United States Food and Drug Administration for human

immunodeficiency virus (HIV) infection and other sexually

transmitted diseases. If the person refuses to submit

voluntarily to the test, the court shall require the person to

submit to the test. On request of the victim of the alleged

offense, the court shall order the defendant to undergo the test

not later than 48 hours after an indictment for the offense is

presented against the defendant or the defendant waives

indictment. Except as provided by Subsection (b-1), the court

may require a defendant previously required under this article to

undergo a diagnostic test on indictment for an offense to undergo

a subsequent test only after conviction of the offense. A person

performing a test under this subsection shall make the test

results available to the local health authority, and the local

health authority shall be required to make the notification of

the test results to the victim of the alleged offense and to the

defendant.

(a-1) If the victim requests the testing of the defendant and a

law enforcement agency is unable to locate the defendant during

the 48-hour period allowed for that testing under Subsection (a),

the running of the 48-hour period is tolled until the law

enforcement agency locates the defendant and the defendant is

present in the jurisdiction.

(b) The court shall order a person who is charged with an

offense under Section 22.11, Penal Code, to undergo in the manner

provided by Subsection (a) a diagnostic test designed to show or

help show whether the person has HIV, hepatitis A, hepatitis B,

tuberculosis, or any other disease designated as a reportable

disease under Section 81.048, Health and Safety Code. The person

charged with the offense shall pay the costs of testing under

this subsection.

(b-1) If the results of a diagnostic test conducted under

Subsection (a) or (b) are positive for HIV, the court shall order

the defendant to undergo any necessary additional testing within

a reasonable time after the test results are released.

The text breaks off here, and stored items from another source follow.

## Tryptophan biosynthesis, chorismate => tryptophan (module M00023, complete in this genome)
1) Chorismate <=> Anthranilate. Chorismate + Ammonia <=> Anthranilate + Pyruvate + H2O (R00985, EC 4.1.3.27). Catalysed by anthranilate synthase component I: trpE (bpr_I2335); anthranilate synthase component II: trpG (bpr_I2336). Alternatively: Chorismate + L-Glutamine <=> Anthranilate + Pyruvate + L-Glutamate (R00986, EC 4.1.3.27). Catalysed by anthranilate synthase component I: trpE; anthranilate synthase component II: trpG.
2) Anthranilate <=> N-(5-Phospho-D-ribosyl)anthranilate. N-(5-Phospho-D-ribosyl)anthranilate + Diphosphate <=> Anthranilate + 5-Phospho-alpha-D-ribose 1-diphosphate (R01073, EC 2.4.2.18). Catalysed by anthranilate phosphoribosyltransferase: trpD (bpr_I0012).
3) N-(5-Phospho-D-ribosyl)anthranilate <=> 1-(2-Carboxyphenylamino)-1-deoxy-D-ribulose 5-phosphate (R03509, EC 5.3.1.24). Catalysed by phosphoribosylanthranilate isomerase: trpF (bpr_I0010).
4) 1-(2-Carboxyphenylamino)-1-deoxy-D-ribulose 5-phosphate <=> Indoleglycerol phosphate. 1-(2-Carboxyphenylamino)-1-deoxy-D-ribulose 5-phosphate <=> Indoleglycerol phosphate + CO2 + H2O (R03508, EC 4.1.1.48). Catalysed by indole-3-glycerol phosphate synthase: trpC (bpr_I0011).
5) Indoleglycerol phosphate <=> L-Tryptophan. L-Serine + Indoleglycerol phosphate <=> L-Tryptophan + D-Glyceraldehyde 3-phosphate + H2O (R02722, EC 4.2.1.20). Catalysed by tryptophan synthase alpha chain: trpA (bpr_I0008); tryptophan synthase beta chain: trpB1 (bpr_I0009); tryptophan synthase beta chain: trpB2 (bpr_I1140).

## Threonine biosynthesis, aspartate => homoserine => threonine (module M00018, complete in this genome)
1) L-Aspartate <=> 4-Phospho-L-aspartate. Reaction R00480 (bpr_I2440), as in step 1 of module M00527.
2) 4-Phospho-L-aspartate <=> L-Aspartate 4-semialdehyde. Reaction R02291 (asd), as in step 2 of module M00527.
3) L-Aspartate 4-semialdehyde <=> L-Homoserine. L-Homoserine + NAD+ <=> L-Aspartate 4-semialdehyde + NADH + H+ (R01773, EC 1.1.1.3). Catalysed by homoserine dehydrogenase: bpr_I2441. Alternatively: L-Homoserine + NADP+ <=> L-Aspartate 4-semialdehyde + NADPH + H+ (R01775, EC 1.1.1.3). Catalysed by homoserine dehydrogenase: bpr_I2441.
4) L-Homoserine <=> O-Phospho-L-homoserine. ATP + L-Homoserine <=> ADP + O-Phospho-L-homoserine (R01771, EC 2.7.1.39). Catalysed by phosphoserine / homoserine phosphotransferase: thrH (bpr_I1141).
5) O-Phospho-L-homoserine <=> L-Threonine. O-Phospho-L-homoserine + H2O <=> L-Threonine + Orthophosphate (R01466, EC 4.2.3.1). Catalysed by threonine synthase: thrC (bpr_I1058).

## Leucine biosynthesis, 2-oxoisovalerate => 2-oxoisocaproate (module M00432, complete in this genome)
1) 3-Methyl-2-oxobutanoic acid + Acetyl-CoA <=> alpha-Isopropylmalate. alpha-Isopropylmalate + CoA <=> Acetyl-CoA + 3-Methyl-2-oxobutanoic acid + H2O (R01213, EC 2.3.3.13). Catalysed by 2-isopropylmalate synthase: leuA (bpr_I2255).
2) alpha-Isopropylmalate <=> (2R,3S)-3-Isopropylmalate. alpha-Isopropylmalate <=> 2-Isopropylmaleate + H2O (R03968, EC 4.2.1.33). Catalysed by 3-isopropylmalate/(R)-2-methylmalate dehydratase large subunit: leuC (bpr_I1655); 3-isopropylmalate/(R)-2-methylmalate dehydratase small subunit: leuD (bpr_I1654). Then: (2R,3S)-3-Isopropylmalate <=> 2-Isopropylmaleate + H2O (R04001, EC 4.2.1.33). Catalysed by 3-isopropylmalate/(R)-2-methylmalate dehydratase large subunit: leuC; 3-isopropylmalate/(R)-2-methylmalate dehydratase small subunit: leuD.
3) (2R,3S)-3-Isopropylmalate => 4-Methyl-2-oxopentanoate. (2R,3S)-3-Isopropylmalate + NAD+ <=> (2S)-2-Isopropyl-3-oxosuccinate + NADH + H+ (R04426, EC 1.1.1.85). Catalysed by 3-isopropylmalate dehydrogenase: leuB (bpr_I1336). Then: 4-Methyl-2-oxopentanoate + CO2 <=> (2S)-2-Isopropyl-3-oxosuccinate (R01652). Non-enzymatic.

(c) The state may not use the fact that a test was performed on

a person under Subsection (a) or use the results of a test

conducted under Subsection (a) in any criminal proceeding arising

out of the alleged offense.

(d) Testing under this article shall be conducted in accordance

with written infectious disease control protocols adopted by the

Texas Board of Health that clearly establish procedural

guidelines that provide criteria for testing and that respect the

rights of the person accused and any victim of the alleged

offense.

(e) This article does not permit a court to release a test

result to anyone other than those authorized by law, and the

provisions of Section 81.103(d), Health and Safety Code, may not

be construed to allow that disclosure.

Acts 1987, 70th Leg., 2nd C.S., ch. 55, Sec. 3, eff. Oct. 20,

1987.

Subsec. (c) amended by Acts 1991, 72nd Leg., ch. 14, Sec. 284(7),

eff. Sept. 1, 1991; Subsec. (a) amended by Acts 1993, 73rd Leg.,

ch. 811, Sec. 1, eff. Sept. 1, 1993.

Amended by:

Acts 2005, 79th Leg., Ch.

543, Sec. 3, eff. September 1, 2005.

Acts 2007, 80th Leg., R.S., Ch.

593, Sec. 3.12, eff. September 1, 2007.

Acts 2009, 81st Leg., R.S., Ch.

418, Sec. 1, eff. September 1, 2009.